Regulon: SUT2 regulon
Species: Saccharomyces cerevisiae S288C
Database: Gene Ontology annotations (SGD)
Regulator gene: S000006213, Sut2p

Repressed targets (9):
- PRR2 (S000002373), serine/threonine protein kinase PRR2: target of negative regulation of transcription by RNA polymerase II, genetic interaction, PMID 23872066; target of negative regulation of transcription by RNA polymerase II, mutant phenotype, PMID 23872066
- NCE102 (S000006353), Nce102p: target of negative regulation of transcription by RNA polymerase II, genetic interaction, PMID 23872066; target of negative regulation of transcription by RNA polymerase II, mutant phenotype, PMID 23872066
- RHO5 (S000005124), Rho family GTPase RHO5: target of negative regulation of transcription by RNA polymerase II, mutant phenotype, PMID 23872066
- RHO3 (S000001380), Rho family GTPase RHO3: target of negative regulation of transcription by RNA polymerase II, mutant phenotype, during or as part of cellular response to starvation, negative regulation of filamentous growth of a population of unicellular organisms, PMID 26448198
- MSN4 (S000001545), stress-responsive transcriptional activator MSN4: target of negative regulation of transcription by RNA polymerase II, mutant phenotype, during or as part of cellular response to starvation, negative regulation of filamentous growth of a population of unicellular organisms, PMID 26448198
- HAP4 (S000001592), transcription factor HAP4: target of negative regulation of transcription by RNA polymerase II, mutant phenotype, during or as part of cellular response to starvation, negative regulation of filamentous growth of a population of unicellular organisms, PMID 26448198
- MGA1 (S000003481), Mga1p: target of negative regulation of transcription by RNA polymerase II, mutant phenotype, during or as part of cellular response to starvation, negative regulation of filamentous growth of a population of unicellular organisms, PMID 26448198
- GAT2 (S000004744), Gat2p: target of negative regulation of transcription by RNA polymerase II, mutant phenotype, during or as part of cellular response to starvation, negative regulation of filamentous growth of a population of unicellular organisms, PMID 26448198
- NPR1 (S000005127), serine/threonine protein kinase NPR1: target of negative regulation of transcription by RNA polymerase II, mutant phenotype, during or as part of cellular response to starvation, negative regulation of filamentous growth of a population of unicellular organisms, PMID 26448198
4alpha-methylzymosterol + 2 Fe(II)-[cytochrome b5] + O2 + 2 H(+) = 4alpha-hydroxymethylzymosterol + 2 Fe(III)-[cytochrome b5] + H2O
Rhea reaction RHEA:46472

Left side:
- 4alpha-methylzymosterol [4α-methylzymosterol]: CHEBI:1949; formula C28H46O, charge 0; SMILES CC(C)=CCC[C@@H](C)[C@H]1CC[C@H]2C3=C(CC[C@]12C)[C@@]1(C)CC[C@H](O)[C@@H](C)[C@@H]1CC3
- O2 [dioxygen]: CHEBI:15379; formula O2, charge 0; SMILES O=O
- 2 x Fe(II)-[cytochrome b5]: GENERIC:10438; reactive part Fe(2+) (CHEBI:29033)
- 2 x H(+) [hydron]: CHEBI:15378; formula H, charge 1; SMILES [H+]
Right side:
- 4alpha-hydroxymethylzymosterol [4α-hydroxymethylzymosterol]: CHEBI:146130; formula C28H46O2, charge 0; SMILES CC(C)=CCC[C@@H](C)[C@H]1CC[C@H]2C3=C(CC[C@]12C)[C@@]1(C)CC[C@H](O)[C@@H](CO)[C@@H]1CC3
- H2O [water]: CHEBI:15377; formula H2O, charge 0; SMILES O
- 2 x Fe(III)-[cytochrome b5]: GENERIC:10439; reactive part Fe(3+) (CHEBI:29034)
Reaction SMILES (left to right): [H][C@@]12CC[C@]([H])([C@H](C)CCC=C(C)C)[C@@]1(C)CCC1=C2CC[C@@]2([H])[C@H](C)[C@@H](O)CC[C@]12C.[Fe+2].[Fe+2].O=O.[H+].[H+]>>[H][C@@]12CC[C@]([H])([C@H](C)CCC=C(C)C)[C@@]1(C)CCC1=C2CC[C@@]2([H])[C@H](CO)[C@@H](O)CC[C@]12C.[Fe+3].[Fe+3].[H]O[H]
Status: approved, chemically balanced.

Literature: PMID:23583456, PMID:21285510
19. NFKB2+REL complex induces transcription of NOS2 [ExTRI, GEREDB, NTNU.Curated, Pavlidis2021, TFactS, TRRUST; PMID 10079054, 10085153, 10202009, 10229863, 10334927, 10393859, 10462483, 10844594, 11036073, 11131279, 11254551, 11399519, 11438703, 11469895, 11474579, 11594750, 11711492, 11724787, 11732012, 11755929, 11903618, 12057007, 12417260, 12502498, 12595462, 12667961, 12950447, 14530348, 14630716, 14638407, 14754879, 14978160, 15170030, 15350552, 15582593, 15683737, 15753535, 15890551, 16140971, 16259964, 16274887, 16283237, 16318585, 16527246, 16687394, 16878024, 17035338, 17041221, 17081374, 17113796, 17158780, 17340133, 17681838, 17720813, 18041089, 18057724, 18212534, 19002103, 19323834, 19766095, 20022949, 20159982, 20510882, 20600530, 20637660, 21311674, 21430289, 22949549, 23029446, 23085209, 23454417, 23554653, 23812491, 24144353, 24333653, 24341698, 24360823, 24968300, 7474651, 7493996, 7692452, 8569701, 8662618, 8760147, 8830655, 8903404, 8943252, 9065784, 9307029, 9435553, 9452998, 9614127, 9679644, 9685183, 9712833, 9754583, 9754830, 9824673]
20. NFKB2+RELA complex induces transcription of NOS2 [ExTRI, GEREDB, NTNU.Curated, Pavlidis2021, TFactS, TRRUST; PMID 10079054, 10085153, 10202009, 10229863, 10334927, 10393859, 10462483, 10844594, 11036073, 11131279, 11254551, 11399519, 11438703, 11469895, 11474579, 11594750, 11711492, 11724787, 11732012, 11755929, 11903618, 12057007, 12417260, 12502498, 12595462, 12667961, 12950447, 14530348, 14630716, 14638407, 14754879, 14978160, 15170030, 15350552, 15582593, 15683737, 15753535, 15890551, 16140971, 16259964, 16274887, 16283237, 16318585, 16527246, 16687394, 16878024, 17035338, 17041221, 17081374, 17113796, 17158780, 17340133, 17681838, 17720813, 18041089, 18057724, 18212534, 19002103, 19323834, 19766095, 20022949, 20159982, 20510882, 20600530, 20637660, 21311674, 21430289, 22949549, 23029446, 23085209, 23454417, 23554653, 23812491, 24144353, 24333653, 24341698, 24360823, 24968300, 7474651, 7493996, 7692452, 8569701, 8662618, 8760147, 8830655, 8903404, 8943252, 9065784, 9307029, 9435553, 9452998, 9614127, 9679644, 9685183, 9712833, 9754583, 9754830, 9824673]
21. NFKB2+RELB complex induces transcription of NOS2 [ExTRI, GEREDB, NTNU.Curated, Pavlidis2021, TFactS, TRRUST; PMID 10079054, 10085153, 10202009, 10229863, 10334927, 10393859, 10462483, 10844594, 11036073, 11131279, 11254551, 11399519, 11438703, 11469895, 11474579, 11594750, 11711492, 11724787, 11732012, 11755929, 11903618, 12057007, 12417260, 12502498, 12595462, 12667961, 12950447, 14530348, 14630716, 14638407, 14754879, 14978160, 15170030, 15350552, 15582593, 15683737, 15753535, 15890551, 16140971, 16259964, 16274887, 16283237, 16318585, 16527246, 16687394, 16878024, 17035338, 17041221, 17081374, 17113796, 17158780, 17340133, 17681838, 17720813, 18041089, 18057724, 18212534, 19002103, 19323834, 19766095, 20022949, 20159982, 20510882, 20600530, 20637660, 21311674, 21430289, 22949549, 23029446, 23085209, 23454417, 23554653, 23812491, 24144353, 24333653, 24341698, 24360823, 24968300, 7474651, 7493996, 7692452, 8569701, 8662618, 8760147, 8830655, 8903404, 8943252, 9065784, 9307029, 9435553, 9452998, 9614127, 9679644, 9685183, 9712833, 9754583, 9754830, 9824673]
22. REL complex induces transcription of NOS2 [ExTRI, GEREDB, NTNU.Curated, Pavlidis2021, TFactS, TRRUST; PMID 10079054, 10085153, 10202009, 10229863, 10334927, 10393859, 10462483, 10844594, 11036073, 11131279, 11254551, 11399519, 11438703, 11469895, 11474579, 11594750, 11711492, 11724787, 11732012, 11755929, 11903618, 12057007, 12417260, 12502498, 12595462, 12667961, 12950447, 14530348, 14630716, 14638407, 14754879, 14978160, 15170030, 15350552, 15582593, 15683737, 15753535, 15890551, 16140971, 16259964, 16274887, 16283237, 16318585, 16527246, 16687394, 16878024, 17035338, 17041221, 17081374, 17113796, 17158780, 17340133, 17681838, 17720813, 18041089, 18057724, 18212534, 19002103, 19323834, 19766095, 20022949, 20159982, 20510882, 20600530, 20637660, 21311674, 21430289, 22949549, 23029446, 23085209, 23454417, 23554653, 23812491, 24144353, 24333653, 24341698, 24360823, 24968300, 7474651, 7493996, 7692452, 8569701, 8662618, 8760147, 8830655, 8903404, 8943252, 9065784, 9307029, 9435553, 9452998, 9614127, 9679644, 9685183, 9712833, 9754583, 9754830, 9824673]
23. RELA complex induces transcription of NOS2 [ExTRI, GEREDB, NTNU.Curated, Pavlidis2021, TFactS, TRRUST; PMID 10079054, 10085153, 10202009, 10229863, 10334927, 10393859, 10462483, 10844594, 11036073, 11131279, 11254551, 11399519, 11438703, 11469895, 11474579, 11594750, 11711492, 11724787, 11732012, 11755929, 11903618, 12057007, 12417260, 12502498, 12595462, 12667961, 12950447, 14530348, 14630716, 14638407, 14754879, 14978160, 15170030, 15350552, 15582593, 15683737, 15753535, 15890551, 16140971, 16259964, 16274887, 16283237, 16318585, 16527246, 16687394, 16878024, 17035338, 17041221, 17081374, 17113796, 17158780, 17340133, 17681838, 17720813, 18041089, 18057724, 18212534, 19002103, 19323834, 19766095, 20022949, 20159982, 20510882, 20600530, 20637660, 21311674, 21430289, 22949549, 23029446, 23085209, 23454417, 23554653, 23812491, 24144353, 24333653, 24341698, 24360823, 24968300, 7474651, 7493996, 7692452, 8569701, 8662618, 8760147, 8830655, 8903404, 8943252, 9065784, 9307029, 9435553, 9452998, 9614127, 9679644, 9685183, 9712833, 9754583, 9754830, 9824673]
24. RELA+RELB complex induces transcription of NOS2 [ExTRI, GEREDB, NTNU.Curated, Pavlidis2021, TFactS, TRRUST; PMID 10079054, 10085153, 10202009, 10229863, 10334927, 10393859, 10462483, 10844594, 11036073, 11131279, 11254551, 11399519, 11438703, 11469895, 11474579, 11594750, 11711492, 11724787, 11732012, 11755929, 11903618, 12057007, 12417260, 12502498, 12595462, 12667961, 12950447, 14530348, 14630716, 14638407, 14754879, 14978160, 15170030, 15350552, 15582593, 15683737, 15753535, 15890551, 16140971, 16259964, 16274887, 16283237, 16318585, 16527246, 16687394, 16878024, 17035338, 17041221, 17081374, 17113796, 17158780, 17340133, 17681838, 17720813, 18041089, 18057724, 18212534, 19002103, 19323834, 19766095, 20022949, 20159982, 20510882, 20600530, 20637660, 21311674, 21430289, 22949549, 23029446, 23085209, 23454417, 23554653, 23812491, 24144353, 24333653, 24341698, 24360823, 24968300, 7474651, 7493996, 7692452, 8569701, 8662618, 8760147, 8830655, 8903404, 8943252, 9065784, 9307029, 9435553, 9452998, 9614127, 9679644, 9685183, 9712833, 9754583, 9754830, 9824673]
25. RELB complex induces transcription of NOS2 [ExTRI, GEREDB, NTNU.Curated, Pavlidis2021, TFactS, TRRUST; PMID 10079054, 10085153, 10202009, 10229863, 10334927, 10393859, 10462483, 10844594, 11036073, 11131279, 11254551, 11399519, 11438703, 11469895, 11474579, 11594750, 11711492, 11724787, 11732012, 11755929, 11903618, 12057007, 12417260, 12502498, 12595462, 12667961, 12950447, 14530348, 14630716, 14638407, 14754879, 14978160, 15170030, 15350552, 15582593, 15683737, 15753535, 15890551, 16140971, 16259964, 16274887, 16283237, 16318585, 16527246, 16687394, 16878024, 17035338, 17041221, 17081374, 17113796, 17158780, 17340133, 17681838, 17720813, 18041089, 18057724, 18212534, 19002103, 19323834, 19766095, 20022949, 20159982, 20510882, 20600530, 20637660, 21311674, 21430289, 22949549, 23029446, 23085209, 23454417, 23554653, 23812491, 24144353, 24333653, 24341698, 24360823, 24968300, 7474651, 7493996, 7692452, 8569701, 8662618, 8760147, 8830655, 8903404, 8943252, 9065784, 9307029, 9435553, 9452998, 9614127, 9679644, 9685183, 9712833, 9754583, 9754830, 9824673]
26. REL+RELA complex induces transcription of NOS2 [ExTRI, GEREDB, NTNU.Curated, Pavlidis2021, TFactS, TRRUST; PMID 10079054, 10085153, 10202009, 10229863, 10334927, 10393859, 10462483, 10844594, 11036073, 11131279, 11254551, 11399519, 11438703, 11469895, 11474579, 11594750, 11711492, 11724787, 11732012, 11755929, 11903618, 12057007, 12417260, 12502498, 12595462, 12667961, 12950447, 14530348, 14630716, 14638407, 14754879, 14978160, 15170030, 15350552, 15582593, 15683737, 15753535, 15890551, 16140971, 16259964, 16274887, 16283237, 16318585, 16527246, 16687394, 16878024, 17035338, 17041221, 17081374, 17113796, 17158780, 17340133, 17681838, 17720813, 18041089, 18057724, 18212534, 19002103, 19323834, 19766095, 20022949, 20159982, 20510882, 20600530, 20637660, 21311674, 21430289, 22949549, 23029446, 23085209, 23454417, 23554653, 23812491, 24144353, 24333653, 24341698, 24360823, 24968300, 7474651, 7493996, 7692452, 8569701, 8662618, 8760147, 8830655, 8903404, 8943252, 9065784, 9307029, 9435553, 9452998, 9614127, 9679644, 9685183, 9712833, 9754583, 9754830, 9824673]
5-chloro-6-(1-(2-iminopyrrolidinyl) methyl)uracil hydrochloride
Homo sapiens, Comparative Toxicogenomics Database, MeSH C119063

Interactions in context:
- [5-chloro-6-(1-(2-iminopyrrolidinyl) methyl)uracil hydrochloride results in decreased activity of TYMP protein] results in decreased susceptibility to [Zidovudine co-treated with doxifluridine] (PMID 16457948)
- [5-chloro-6-(1-(2-iminopyrrolidinyl) methyl)uracil hydrochloride results in decreased activity of TYMP protein] which results in decreased susceptibility to doxifluridine (PMID 16457948)
Organism: Aspergillus oryzae (strain ATCC 42149 / RIB 40) (Yellow koji mold)

Member: 2,3-dihydroxybenzoate decarboxylase, gene AO090005000447, UniProt P80402, EC 4.1.1.46
  2,3-dihydroxybenzoate + H(+) = catechol + CO2 [RHEA:21492]
  Function: Has an absolute substrate specificity for 2,3-DHBA.

Pathway: benzoate degradation via hydroxylation (aromatic compound metabolism) in Aspergillus oryzae (strain ATCC 42149 / RIB 40) (Yellow koji mold).
26. phosphatidylglycerol phosphate phosphatase (n-C16:0), EC 3.1.3.27
   H2O + Phosphatidylglycerophosphate (dihexadecanoyl, n-C16:0) => Phosphatidylglycerol (dihexadecanoyl, n-C16:0) + Phosphate  (cytoplasm)
   Genes: PP_0520
   Evidence: PMID 14527277, 12534463

27. Phosphatidylserine syntase (n-C16:0), EC 2.7.8.8
   CDP-1,2-dihexadecanoylglycerol + L-Serine => CMP + H+ + phosphatidylserine (dihexadecanoyl, n-C16:0)  (cytoplasm)
   Genes: (PP_4677) or (PP_3664)
   Evidence: PMID 14663079, 9020089

28. Phosphatidylserine decarboxylase (n-C16:0), EC 4.1.1.65
   H+ + phosphatidylserine (dihexadecanoyl, n-C16:0) => CO2 + phosphatidylethanolamine (dihexadecanoyl, n-C16:0)  (cytoplasm)
   Genes: PP_4908
   Evidence: PMID 14663079, 9020089

29. phosphatidylethanolamine transport via ABC system (n-C16:0, periplasm)
   ATP [cytoplasm] + H2O [cytoplasm] + phosphatidylethanolamine (dihexadecanoyl, n-C16:0) [cytoplasm] => ADP [cytoplasm] + H+ [cytoplasm] + phosphatidylethanolamine (dihexadecanoyl, n-C16:0) [periplasm] + Phosphate [cytoplasm]
   Genes: PP_4935

30. glycerol-3-phosphate acyltransferase (C16:1), EC 2.3.1.15
   Glycerol 3-phosphate + cis-hexadec-9-enoyl-[acyl-carrier protein] (n-C16:1) => 1-hexadec-9-enoyl-sn-glycerol 3-phosphate + acyl carrier protein  (cytoplasm)
   Genes: PP_1520

31. 1-hexadec-7-enoyl-sn-glycerol 3-phosphate O-acyltransferase (n-C16:1), EC 2.3.1.51
   1-hexadec-9-enoyl-sn-glycerol 3-phosphate + cis-hexadec-9-enoyl-[acyl-carrier protein] (n-C16:1) => acyl carrier protein + 1,2-dihexadec-9-enoyl-sn-glycerol 3-phosphate  (cytoplasm)
   Genes: PP_1844

32. CDP-diacylglycerol synthetase (n-C16:1), EC 2.7.7.41
   CTP + H+ + 1,2-dihexadec-9-enoyl-sn-glycerol 3-phosphate => CDP-1,2-dihexadec-9-enoylglycerol + Diphosphate  (cytoplasm)
   Genes: PP_1596
   Evidence: PMID 8654980

33. Phosphatidylglycerol synthase (n-C16:1), EC 2.7.8.5
   CDP-1,2-dihexadec-9-enoylglycerol + Glycerol 3-phosphate => CMP + H+ + Phosphatidylglycerophosphate (dihexadec-9-enoyl, n-C16:1)  (cytoplasm)
   Genes: PP_4097
   Evidence: PMID 12534463

34. phosphatidylglycerophosphate transport via ABC system (n-C16:1, periplasm)
   ATP [cytoplasm] + H2O [cytoplasm] + Phosphatidylglycerophosphate (dihexadec-9-enoyl, n-C16:1) [cytoplasm] => ADP [cytoplasm] + H+ [cytoplasm] + Phosphatidylglycerophosphate (dihexadec-9-enoyl, n-C16:1) [periplasm] + Phosphate [cytoplasm]
   Genes: PP_4935

35. phosphatidylglycerol phosphate phosphatase (periplasm, n-C16:1), EC 3.1.3.27
   H2O + Phosphatidylglycerophosphate (dihexadec-9-enoyl, n-C16:1) => Phosphatidylglycerol (dihexadec-9-enoyl, n-C16:1) + Phosphate  (periplasm)
   Genes: PP_0520
   Evidence: PMID 14527277, 12534463

36. phosphatidylglycerol phosphate phosphatase (n-C16:1), EC 3.1.3.27
   H2O + Phosphatidylglycerophosphate (dihexadec-9-enoyl, n-C16:1) => Phosphatidylglycerol (dihexadec-9-enoyl, n-C16:1) + Phosphate  (cytoplasm)
   Genes: PP_0520
   Evidence: PMID 14527277, 12534463

37. Phosphatidylserine syntase (n-C16:1), EC 2.7.8.8
   CDP-1,2-dihexadec-9-enoylglycerol + L-Serine => CMP + H+ + phosphatidylserine (dihexadec-9-enoyl, n-C16:1)  (cytoplasm)
   Genes: (PP_4677) or (PP_3664)
   Evidence: PMID 14663079, 9020089

38. Phosphatidylserine decarboxylase (n-C16:1), EC 4.1.1.65
   H+ + phosphatidylserine (dihexadec-9-enoyl, n-C16:1) => CO2 + phosphatidylethanolamine (dihexadec-9enoyl, n-C16:1)  (cytoplasm)
   Genes: PP_4908
   Evidence: PMID 14663079, 9020089

39. phosphatidylethanolamine transport via ABC system (n-C16:1, periplasm)
   ATP [cytoplasm] + H2O [cytoplasm] + phosphatidylethanolamine (dihexadec-9enoyl, n-C16:1) [cytoplasm] => ADP [cytoplasm] + H+ [cytoplasm] + phosphatidylethanolamine (dihexadec-9enoyl, n-C16:1) [periplasm] + Phosphate [cytoplasm]
   Genes: PP_4935

40. glycerol-3-phosphate acyltransferase (C18:0), EC 2.3.1.15
   Glycerol 3-phosphate + Octadecanoyl-ACP (n-C18:0ACP) => 1-octadecanoyl-sn-glycerol 3-phosphate + acyl carrier protein  (cytoplasm)
   Genes: PP_1520

41. 1-octadecanoyl-sn-glycerol 3-phosphate O-acyltransferase (n-C18:0), EC 2.3.1.51
   1-octadecanoyl-sn-glycerol 3-phosphate + Octadecanoyl-ACP (n-C18:0ACP) => acyl carrier protein + 1,2-dioctadecanoyl-sn-glycerol 3-phosphate  (cytoplasm)
   Genes: PP_1844

42. CDP-diacylglycerol synthetase (n-C18:0), EC 2.7.7.41
   CTP + H+ + 1,2-dioctadecanoyl-sn-glycerol 3-phosphate => CDP-1,2-dioctadecanoylglycerol + Diphosphate  (cytoplasm)
   Genes: PP_1596
   Evidence: PMID 8654980

43. Phosphatidylglycerol synthase (n-C18:0), EC 2.7.8.5
   CDP-1,2-dioctadecanoylglycerol + Glycerol 3-phosphate => CMP + H+ + Phosphatidylglycerophosphate (dioctadecanoyl, n-C18:0)  (cytoplasm)
   Genes: PP_4097
   Evidence: PMID 12534463

44. phosphatidylglycerophosphate transport via ABC system (n-C18:0, periplasm)
   ATP [cytoplasm] + H2O [cytoplasm] + Phosphatidylglycerophosphate (dioctadecanoyl, n-C18:0) [cytoplasm] => ADP [cytoplasm] + H+ [cytoplasm] + Phosphatidylglycerophosphate (dioctadecanoyl, n-C18:0) [periplasm] + Phosphate [cytoplasm]
   Genes: PP_4935

45. phosphatidylglycerol phosphate phosphatase (periplasm, n-C18:0), EC 3.1.3.27
   H2O + Phosphatidylglycerophosphate (dioctadecanoyl, n-C18:0) => Phosphatidylglycerol (dioctadecanoyl, n-C18:0) + Phosphate  (periplasm)
   Genes: PP_0520
   Evidence: PMID 14527277, 12534463

46. phosphatidylglycerol phosphate phosphatase (n-C18:0), EC 3.1.3.27
   H2O + Phosphatidylglycerophosphate (dioctadecanoyl, n-C18:0) => Phosphatidylglycerol (dioctadecanoyl, n-C18:0) + Phosphate  (cytoplasm)
   Genes: PP_0520
   Evidence: PMID 14527277, 12534463

47. Phosphatidylserine syntase (n-C18:0), EC 2.7.8.8
   CDP-1,2-dioctadecanoylglycerol + L-Serine => CMP + H+ + phosphatidylserine (dioctadecanoyl, n-C18:0)  (cytoplasm)
   Genes: (PP_3664) or (PP_4677)
   Evidence: PMID 14663079, 9020089

48. Phosphatidylserine decarboxylase (n-C18:0), EC 4.1.1.65
   H+ + phosphatidylserine (dioctadecanoyl, n-C18:0) => CO2 + phosphatidylethanolamine (dioctadecanoyl, n-C18:0)  (cytoplasm)
   Genes: PP_4908
   Evidence: PMID 14663079, 9020089

49. phosphatidylethanolamine transport via ABC system (n-C18:0, periplasm)
   ATP [cytoplasm] + H2O [cytoplasm] + phosphatidylethanolamine (dioctadecanoyl, n-C18:0) [cytoplasm] => ADP [cytoplasm] + H+ [cytoplasm] + phosphatidylethanolamine (dioctadecanoyl, n-C18:0) [periplasm] + Phosphate [cytoplasm]
   Genes: PP_4935

50. glycerol-3-phosphate acyltransferase (C18:1), EC 2.3.1.15
   Glycerol 3-phosphate + cis-octadec-11-enoyl-[acyl-carrier protein] (n-C18:1) => 1-octadec-11-enoyl-sn-glycerol 3-phosphate + acyl carrier protein  (cytoplasm)
   Genes: PP_1520

51. 1-octadec-7-enoyl-sn-glycerol 3-phosphate O-acyltransferase (n-C18:1), EC 2.3.1.51
   1-octadec-11-enoyl-sn-glycerol 3-phosphate + cis-octadec-11-enoyl-[acyl-carrier protein] (n-C18:1) => acyl carrier protein + 1,2-dioctadec-11-enoyl-sn-glycerol 3-phosphate  (cytoplasm)
   Genes: PP_1844

52. CDP-diacylglycerol synthetase (n-C18:1), EC 2.7.7.41
   CTP + H+ + 1,2-dioctadec-11-enoyl-sn-glycerol 3-phosphate => CDP-1,2-dioctadec-11-enoylglycerol + Diphosphate  (cytoplasm)
   Genes: PP_1596
   Evidence: PMID 8654980

53. Phosphatidylglycerol synthase (n-C18:1), EC 2.7.8.5
   CDP-1,2-dioctadec-11-enoylglycerol + Glycerol 3-phosphate => CMP + H+ + Phosphatidylglycerophosphate (dioctadec-11-enoyl, n-C18:1)  (cytoplasm)
   Genes: PP_4097
   Evidence: PMID 12534463

54. phosphatidylglycerophosphate transport via ABC system (n-C18:1, periplasm)
   ATP [cytoplasm] + H2O [cytoplasm] + Phosphatidylglycerophosphate (dioctadec-11-enoyl, n-C18:1) [cytoplasm] => ADP [cytoplasm] + H+ [cytoplasm] + Phosphatidylglycerophosphate (dioctadec-11-enoyl, n-C18:1) [periplasm] + Phosphate [cytoplasm]
   Genes: PP_4935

*-*-*

### Task directions
Would you please copy exactly the part of the entries above that begins at the line containing "Homo sapiens, Comparative" and ends at the line containing "26. phosphatidylglycerol phosphate", both lines included?

### Written answer
Homo sapiens, Comparative Toxicogenomics Database, MeSH C119063

Interactions in context:
- [5-chloro-6-(1-(2-iminopyrrolidinyl) methyl)uracil hydrochloride results in decreased activity of TYMP protein] results in decreased susceptibility to [Zidovudine co-treated with doxifluridine] (PMID 16457948)
- [5-chloro-6-(1-(2-iminopyrrolidinyl) methyl)uracil hydrochloride results in decreased activity of TYMP protein] which results in decreased susceptibility to doxifluridine (PMID 16457948)
Organism: Aspergillus oryzae (strain ATCC 42149 / RIB 40) (Yellow koji mold)

Member: 2,3-dihydroxybenzoate decarboxylase, gene AO090005000447, UniProt P80402, EC 4.1.1.46
  2,3-dihydroxybenzoate + H(+) = catechol + CO2 [RHEA:21492]
  Function: Has an absolute substrate specificity for 2,3-DHBA.

Pathway: benzoate degradation via hydroxylation (aromatic compound metabolism) in Aspergillus oryzae (strain ATCC 42149 / RIB 40) (Yellow koji mold).
26. phosphatidylglycerol phosphate phosphatase (n-C16:0), EC 3.1.3.27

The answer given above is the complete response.